On 4 September 2012, a few weeks before the publication of En Abîme, I receive an email from Mike Cooper from Rome, saying he’d been walking along the river Tiber and had come across some pages from Melville’s diaries and Pasolini’s poems “that are attached to the wall along the Tiber as part of an installation that has been there for some years. The pieces (maybe you know them?) are set in huge glass boxes attached to the stone walls quite close to Castel Sant’Angelo – over the years they have been abused and nature has had a hand in transforming them into something other than what they started out as – now they resemble something the Spanish painter Antoni Tàpies might have made. Good luck with the book – I look forward to reading it.”
Although I lived in Rome for over ten years, I was never aware of those journals and poems under damaged glass boxes.

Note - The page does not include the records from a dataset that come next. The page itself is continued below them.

A KEGG organism pathway
Organism: Corynebacterium hesseae (Prokaryotes > Bacteria > Actinomycetota > Corynebacterium)
Only part of this genome's gene assignments is listed here.

Reaction sequence 1
1. D-Glyceraldehyde 3-phosphate + Pyruvate <=> 1-Deoxy-D-xylulose 5-phosphate. Pyruvate + D-Glyceraldehyde 3-phosphate <=> 1-Deoxy-D-xylulose 5-phosphate + CO2 (R05636, EC 2.2.1.7). Catalysed by 1-deoxy-D-xylulose-5-phosphate synthase: dxs (R3O64_07530).
2. 1-Deoxy-D-xylulose 5-phosphate => 2-C-Methyl-D-erythritol 4-phosphate. 2-C-Methyl-D-erythritol 4-phosphate + NADP+ <=> 1-Deoxy-D-xylulose 5-phosphate + NADPH + H+ (R05688, EC 1.1.1.267). Catalysed by 1-deoxy-D-xylulose-5-phosphate reductoisomerase: dxr (R3O64_08055).
3. 2-C-Methyl-D-erythritol 4-phosphate => 4-(Cytidine 5'-diphospho)-2-C-methyl-D-erythritol. 2-C-Methyl-D-erythritol 4-phosphate + CTP <=> 4-(Cytidine 5'-diphospho)-2-C-methyl-D-erythritol + Diphosphate (R05633, EC 2.7.7.60). Catalysed by 2-C-methyl-D-erythritol 4-phosphate cytidylyltransferase: ispD (R3O64_11075).
4. 4-(Cytidine 5'-diphospho)-2-C-methyl-D-erythritol => 2-Phospho-4-(cytidine 5'-diphospho)-2-C-methyl-D-erythritol. Reaction R05634. No gene of this genome is placed on this step.
5. 2-Phospho-4-(cytidine 5'-diphospho)-2-C-methyl-D-erythritol => 2-C-Methyl-D-erythritol 2,4-cyclodiphosphate. 2-Phospho-4-(cytidine 5'-diphospho)-2-C-methyl-D-erythritol <=> 2-C-Methyl-D-erythritol 2,4-cyclodiphosphate + CMP (R05637, EC 4.6.1.12). Catalysed by 2-C-methyl-D-erythritol 2,4-cyclodiphosphate synthase: ispF (R3O64_11070).
6. 2-C-Methyl-D-erythritol 2,4-cyclodiphosphate => 1-Hydroxy-2-methyl-2-butenyl 4-diphosphate. 2-C-Methyl-D-erythritol 2,4-cyclodiphosphate + 2 Reduced ferredoxin <=> 1-Hydroxy-2-methyl-2-butenyl 4-diphosphate + H2O + 2 Oxidized ferredoxin (R08689, EC 1.17.7.1). Catalysed by (E)-4-hydroxy-3-methylbut-2-enyl-diphosphate synthase: ispG (R3O64_08045). Alternatively: 1-Hydroxy-2-methyl-2-butenyl 4-diphosphate + H2O + Oxidized flavodoxin <=> 2-C-Methyl-D-erythritol 2,4-cyclodiphosphate + Reduced flavodoxin (R10859, EC 1.17.7.3). Catalysed by (E)-4-hydroxy-3-methylbut-2-enyl-diphosphate synthase: ispG.
7. 1-Hydroxy-2-methyl-2-butenyl 4-diphosphate => Isopentenyl diphosphate. Reaction R05884. No gene of this genome is placed on this step.
8. Isopentenyl diphosphate <=> Dimethylallyl diphosphate (R01123, EC 5.3.3.2). Catalysed by isopentenyl-diphosphate Delta-isomerase: idi (R3O64_09445).

Further reactions
Acetyl-CoA <=> Acetoacetyl-CoA. 2 Acetyl-CoA <=> CoA + Acetoacetyl-CoA (R00238, EC 2.3.1.9). Catalysed by acetyl-CoA C-acetyltransferase: R3O64_02895, R3O64_04495.
Geranyl diphosphate + Isopentenyl diphosphate => 2-cis,6-trans-Farnesyl diphosphate. Geranyl diphosphate + Isopentenyl diphosphate <=> 2-cis,6-trans-Farnesyl diphosphate + Diphosphate (R08528, EC 2.5.1.68). Catalysed by short-chain Z-isoprenyl diphosphate synthase: R3O64_04775.

This pathway is Terpenoid backbone biosynthesis - Corynebacterium hesseae.
KEGG pathway ches00900
Class: Metabolism > Metabolism of terpenoids and polyketides

Modules complete in this genome
C5 isoprenoid biosynthesis, non-mevalonate pathway (M00096)
Taurine and hypotaurine metabolism - Candidatus Brocadia pituitae
KEGG pathway bpit00430
Organism: Candidatus Brocadia pituitae (Prokaryotes > Bacteria > Planctomycetota > Brocadia)
Class: Metabolism > Metabolism of other amino acids

Reactions:
Acetyl phosphate <=> Acetate. ATP + Acetate <=> ADP + Acetyl phosphate (R00315, EC 2.7.2.1). Catalysed by acetate kinase: BPIT_02880.
L-Alanine <=> Pyruvate. L-Alanine + NAD+ + H2O <=> Pyruvate + Ammonia + NADH + H+ (R00396, EC 1.4.1.1). Catalysed by alanine dehydrogenase: BPIT_34460.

And yet some of those quotes appear in my book. And Mike, in turn – who appears as a faint reflection at the end of the photo sequence below – is not aware of the fact that he is too in my book, in the same pages as the quotes by Melville and Pasolini that he came across and posted to me.
En Abîme, of layers and surfaces, receives pictures of more layers and surfaces, dust, leaves, pages. Overground and buried.
[all pictures by Mike Cooper, September 2012]
Rome: “uncertain shape like of a fire / in the fire of a New Prehistory”.